The negative connotations associated with sexuality are known as sex-negativity. This is when sex is approached from a place of fear, stigma, and oppression. It represents the judgemental or shameful reactions toward sex and sexuality.
So you can see that shame and sexuality have historically gone hand in hand. Sexual shame, or shame associated with sexuality is an incredibly common experience.
For many people, shame can be associated with:
+ Their appearance
+ Their sexual function (not experiencing erections, ejaculation, orgasm, or lubrication)
+ Their sexual preferences (liking certain sexual behaviours)
+ Having lots of sexual partners (and feeling judged)
+ Not having many sexual partners (and feeling inexperienced)
+ How their sexual function happens (orgasming a certain way)
+ Their relationships with porn
+ Their sexual orientation
+ Who they're attracted to, date, fantasise about, or have sex with
The list goes on. We are very afraid of being judged and rejected in regards to sex and sexuality.
Stephen Porges (researcher of the polyvagal theory) found that the biological response to shame is similar to a life threat. It activates the nervous system in the same way as our fight or flight response.
People can become immobilised, or numb. You might notice your posture changing, or your body trying to shrink and disappear.

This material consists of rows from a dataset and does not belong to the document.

Fatty acid biosynthesis, elongation (module M00083, complete in this genome)
Step 1: Acetyl-[acyl-carrier protein] + Malonyl-[acyl-carrier protein] <=> Acetoacetyl-[acp]. Acetyl-[acyl-carrier protein] + Malonyl-[acyl-carrier protein] <=> Acetoacetyl-[acp] + CO2 + Acyl-carrier protein (R04355, EC 2.3.1.179). Catalysed by 3-oxoacyl-[acyl-carrier-protein] synthase II: UFO1_1148, UFO1_2068.
Step 2: Acetoacetyl-[acp] <=> (3R)-3-Hydroxybutanoyl-[acyl-carrier protein]. (3R)-3-Hydroxybutanoyl-[acyl-carrier protein] + NADP+ <=> Acetoacetyl-[acp] + NADPH + H+ (R04533, EC 1.1.1.100). Catalysed by 3-oxoacyl-[acyl-carrier protein] reductase: UFO1_1421, UFO1_2065, UFO1_3687, UFO1_3728.
Step 3: (3R)-3-Hydroxybutanoyl-[acyl-carrier protein] <=> But-2-enoyl-[acyl-carrier protein]. (3R)-3-Hydroxybutanoyl-[acyl-carrier protein] <=> But-2-enoyl-[acyl-carrier protein] + H2O (R04428, EC 4.2.1.59). Catalysed by 3-hydroxyacyl-[acyl-carrier-protein] dehydratase: UFO1_3284, UFO1_4224.
Step 4: But-2-enoyl-[acyl-carrier protein] <=> Butyryl-[acp]. Butyryl-[acp] + NAD+ <=> But-2-enoyl-[acyl-carrier protein] + NADH + H+ (R04429, EC 1.3.1.9). Catalysed by enoyl-[acyl-carrier protein] reductase II: UFO1_0523, UFO1_2063.
Step 5: Butyryl-[acp] + Malonyl-[acyl-carrier protein] <=> 3-Oxohexanoyl-[acp]. Butyryl-[acp] + Malonyl-[acyl-carrier protein] <=> 3-Oxohexanoyl-[acp] + CO2 + Acyl-carrier protein (R04952, EC 2.3.1.179). Catalysed by 3-oxoacyl-[acyl-carrier-protein] synthase II: UFO1_1148, UFO1_2068.
Step 6: 3-Oxohexanoyl-[acp] <=> (3R)-3-Hydroxyhexanoyl-[acyl-carrier protein]. (3R)-3-Hydroxyhexanoyl-[acyl-carrier protein] + NADP+ <=> 3-Oxohexanoyl-[acp] + NADPH + H+ (R04953, EC 1.1.1.100). Catalysed by 3-oxoacyl-[acyl-carrier protein] reductase: UFO1_1421, UFO1_2065, UFO1_3687, UFO1_3728.
Step 7: (3R)-3-Hydroxyhexanoyl-[acyl-carrier protein] <=> trans-Hex-2-enoyl-[acp]. (3R)-3-Hydroxyhexanoyl-[acyl-carrier protein] <=> trans-Hex-2-enoyl-[acp] + H2O (R04954, EC 4.2.1.59). Catalysed by 3-hydroxyacyl-[acyl-carrier-protein] dehydratase: UFO1_3284, UFO1_4224.
Step 8: trans-Hex-2-enoyl-[acp] <=> Hexanoyl-[acp]. Hexanoyl-[acp] + NAD+ <=> trans-Hex-2-enoyl-[acp] + NADH + H+ (R04955, EC 1.3.1.9). Catalysed by enoyl-[acyl-carrier protein] reductase II: UFO1_0523, UFO1_2063.
Step 9: Hexanoyl-[acp] + Malonyl-[acyl-carrier protein] <=> 3-Oxooctanoyl-[acp]. Hexanoyl-[acp] + Malonyl-[acyl-carrier protein] <=> 3-Oxooctanoyl-[acp] + CO2 + Acyl-carrier protein (R04957, EC 2.3.1.179). Catalysed by 3-oxoacyl-[acyl-carrier-protein] synthase II: UFO1_1148, UFO1_2068.
Step 10: 3-Oxooctanoyl-[acp] <=> (3R)-3-Hydroxyoctanoyl-[acyl-carrier protein]. (3R)-3-Hydroxyoctanoyl-[acyl-carrier protein] + NADP+ <=> 3-Oxooctanoyl-[acp] + NADPH + H+ (R04536, EC 1.1.1.100). Catalysed by 3-oxoacyl-[acyl-carrier protein] reductase: UFO1_1421, UFO1_2065, UFO1_3687, UFO1_3728.
Step 11: (3R)-3-Hydroxyoctanoyl-[acyl-carrier protein] <=> trans-Oct-2-enoyl-[acp]. (3R)-3-Hydroxyoctanoyl-[acyl-carrier protein] <=> trans-Oct-2-enoyl-[acp] + H2O (R04537, EC 4.2.1.59). Catalysed by 3-hydroxyacyl-[acyl-carrier-protein] dehydratase: UFO1_3284, UFO1_4224.
Step 12: trans-Oct-2-enoyl-[acp] <=> Octanoyl-[acp]. Octanoyl-[acp] + NAD+ <=> trans-Oct-2-enoyl-[acp] + NADH + H+ (R04958, EC 1.3.1.9). Catalysed by enoyl-[acyl-carrier protein] reductase II: UFO1_0523, UFO1_2063.
Step 13: Octanoyl-[acp] + Malonyl-[acyl-carrier protein] <=> 3-Oxodecanoyl-[acp]. Octanoyl-[acp] + Malonyl-[acyl-carrier protein] <=> 3-Oxodecanoyl-[acp] + CO2 + Acyl-carrier protein (R04960, EC 2.3.1.179). Catalysed by 3-oxoacyl-[acyl-carrier-protein] synthase II: UFO1_1148, UFO1_2068.
Step 14: 3-Oxodecanoyl-[acp] <=> (3R)-3-Hydroxydecanoyl-[acyl-carrier protein]. (3R)-3-Hydroxydecanoyl-[acyl-carrier protein] + NADP+ <=> 3-Oxodecanoyl-[acp] + NADPH (R04534, EC 1.1.1.100). Catalysed by 3-oxoacyl-[acyl-carrier protein] reductase: UFO1_1421, UFO1_2065, UFO1_3687, UFO1_3728.
Step 15: (3R)-3-Hydroxydecanoyl-[acyl-carrier protein] <=> trans-Dec-2-enoyl-[acp]. (3R)-3-Hydroxydecanoyl-[acyl-carrier protein] <=> trans-Dec-2-enoyl-[acp] + H2O (R04535, EC 4.2.1.59). Catalysed by 3-hydroxyacyl-[acyl-carrier-protein] dehydratase: UFO1_3284, UFO1_4224.
Step 16: trans-Dec-2-enoyl-[acp] <=> Decanoyl-[acp]. Decanoyl-[acp] + NAD+ <=> trans-Dec-2-enoyl-[acp] + NADH + H+ (R04961, EC 1.3.1.9). Catalysed by enoyl-[acyl-carrier protein] reductase II: UFO1_0523, UFO1_2063.
Step 17: Decanoyl-[acp] + Malonyl-[acyl-carrier protein] <=> 3-Oxododecanoyl-[acp]. Decanoyl-[acp] + Malonyl-[acyl-carrier protein] <=> 3-Oxododecanoyl-[acp] + CO2 + Acyl-carrier protein (R04963, EC 2.3.1.179). Catalysed by 3-oxoacyl-[acyl-carrier-protein] synthase II: UFO1_1148, UFO1_2068.
Step 18: 3-Oxododecanoyl-[acp] <=> (3R)-3-Hydroxydodecanoyl-[acyl-carrier protein]. (3R)-3-Hydroxydodecanoyl-[acyl-carrier protein] + NADP+ <=> 3-Oxododecanoyl-[acp] + NADPH + H+ (R04964, EC 1.1.1.100). Catalysed by 3-oxoacyl-[acyl-carrier protein] reductase: UFO1_1421, UFO1_2065, UFO1_3687, UFO1_3728.
Step 19: (3R)-3-Hydroxydodecanoyl-[acyl-carrier protein] <=> trans-Dodec-2-enoyl-[acp]. (3R)-3-Hydroxydodecanoyl-[acyl-carrier protein] <=> trans-Dodec-2-enoyl-[acp] + H2O (R04965, EC 4.2.1.59). Catalysed by 3-hydroxyacyl-[acyl-carrier-protein] dehydratase: UFO1_3284, UFO1_4224.
Step 20: trans-Dodec-2-enoyl-[acp] <=> Dodecanoyl-[acyl-carrier protein]. Dodecanoyl-[acyl-carrier protein] + NAD+ <=> trans-Dodec-2-enoyl-[acp] + NADH + H+ (R04724, EC 1.3.1.9). Catalysed by enoyl-[acyl-carrier protein] reductase II: UFO1_0523, UFO1_2063.
Step 21: Dodecanoyl-[acyl-carrier protein] + Malonyl-[acyl-carrier protein] <=> 3-Oxotetradecanoyl-[acp]. Dodecanoyl-[acyl-carrier protein] + Malonyl-[acyl-carrier protein] <=> 3-Oxotetradecanoyl-[acp] + CO2 + Acyl-carrier protein (R04726, EC 2.3.1.179). Catalysed by 3-oxoacyl-[acyl-carrier-protein] synthase II: UFO1_1148, UFO1_2068.
Step 22: 3-Oxotetradecanoyl-[acp] <=> (3R)-3-Hydroxytetradecanoyl-[acyl-carrier protein]. (3R)-3-Hydroxytetradecanoyl-[acyl-carrier protein] + NADP+ <=> 3-Oxotetradecanoyl-[acp] + NADPH + H+ (R04566, EC 1.1.1.100). Catalysed by 3-oxoacyl-[acyl-carrier protein] reductase: UFO1_1421, UFO1_2065, UFO1_3687, UFO1_3728.
Step 23: (3R)-3-Hydroxytetradecanoyl-[acyl-carrier protein] <=> trans-Tetradec-2-enoyl-[acp]. (3R)-3-Hydroxytetradecanoyl-[acyl-carrier protein] <=> trans-Tetradec-2-enoyl-[acp] + H2O (R04568, EC 4.2.1.59). Catalysed by 3-hydroxyacyl-[acyl-carrier-protein] dehydratase: UFO1_3284, UFO1_4224.
Step 24: trans-Tetradec-2-enoyl-[acp] <=> Tetradecanoyl-[acp]. Tetradecanoyl-[acp] + NAD+ <=> trans-Tetradec-2-enoyl-[acp] + NADH + H+ (R04966, EC 1.3.1.9). Catalysed by enoyl-[acyl-carrier protein] reductase II: UFO1_0523, UFO1_2063.
Step 25: Tetradecanoyl-[acp] + Malonyl-[acyl-carrier protein] <=> 3-Oxohexadecanoyl-[acp]. Tetradecanoyl-[acp] + Malonyl-[acyl-carrier protein] <=> 3-Oxohexadecanoyl-[acp] + CO2 + Acyl-carrier protein (R04968, EC 2.3.1.179). Catalysed by 3-oxoacyl-[acyl-carrier-protein] synthase II: UFO1_1148, UFO1_2068.
Step 26: 3-Oxohexadecanoyl-[acp] <=> (3R)-3-Hydroxypalmitoyl-[acyl-carrier protein]. (3R)-3-Hydroxypalmitoyl-[acyl-carrier protein] + NADP+ <=> 3-Oxohexadecanoyl-[acp] + NADPH + H+ (R04543, EC 1.1.1.100). Catalysed by 3-oxoacyl-[acyl-carrier protein] reductase: UFO1_1421, UFO1_2065, UFO1_3687, UFO1_3728.
Step 27: (3R)-3-Hydroxypalmitoyl-[acyl-carrier protein] <=> trans-Hexadec-2-enoyl-[acp]. (3R)-3-Hydroxypalmitoyl-[acyl-carrier protein] <=> trans-Hexadec-2-enoyl-[acp] + H2O (R04544, EC 4.2.1.59). Catalysed by 3-hydroxyacyl-[acyl-carrier-protein] dehydratase: UFO1_3284, UFO1_4224.
Step 28: trans-Hexadec-2-enoyl-[acp] <=> Hexadecanoyl-[acp]. Hexadecanoyl-[acp] + NAD+ <=> trans-Hexadec-2-enoyl-[acp] + NADH + H+ (R04969, EC 1.3.1.9). Catalysed by enoyl-[acyl-carrier protein] reductase II: UFO1_0523, UFO1_2063.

To begin to engage with shame, notice where you feel it in your body. It helps to close your eyes, take a breath, and identify the sensations you feel, and where.
Engage with shame by grounding yourself through your five senses. This might seem too simple, but the research shows that it helps to activate your nervous system, and keep you present.
Notice 5 things you can see, 4 things you can hear, 3 things you can feel, 2 things you can smell, 1 thing you can taste.
The antidote to shame is being seen as we are by people we value, and being accepted by them in that state.
Shame thrives on secrecy. The more we hide, the stronger the shame gets. So we need to expose the things we fear will threaten our belonging, and see that we will not be rejected.
Exposure needs to be done safely, so start small, and with people you trust.
Working with shame and sexuality can be a difficult thing to do. It always helps to have the support of trained professionals to guide you through the reflective process. It requires patience, but can be an incredibly liberating process for many people.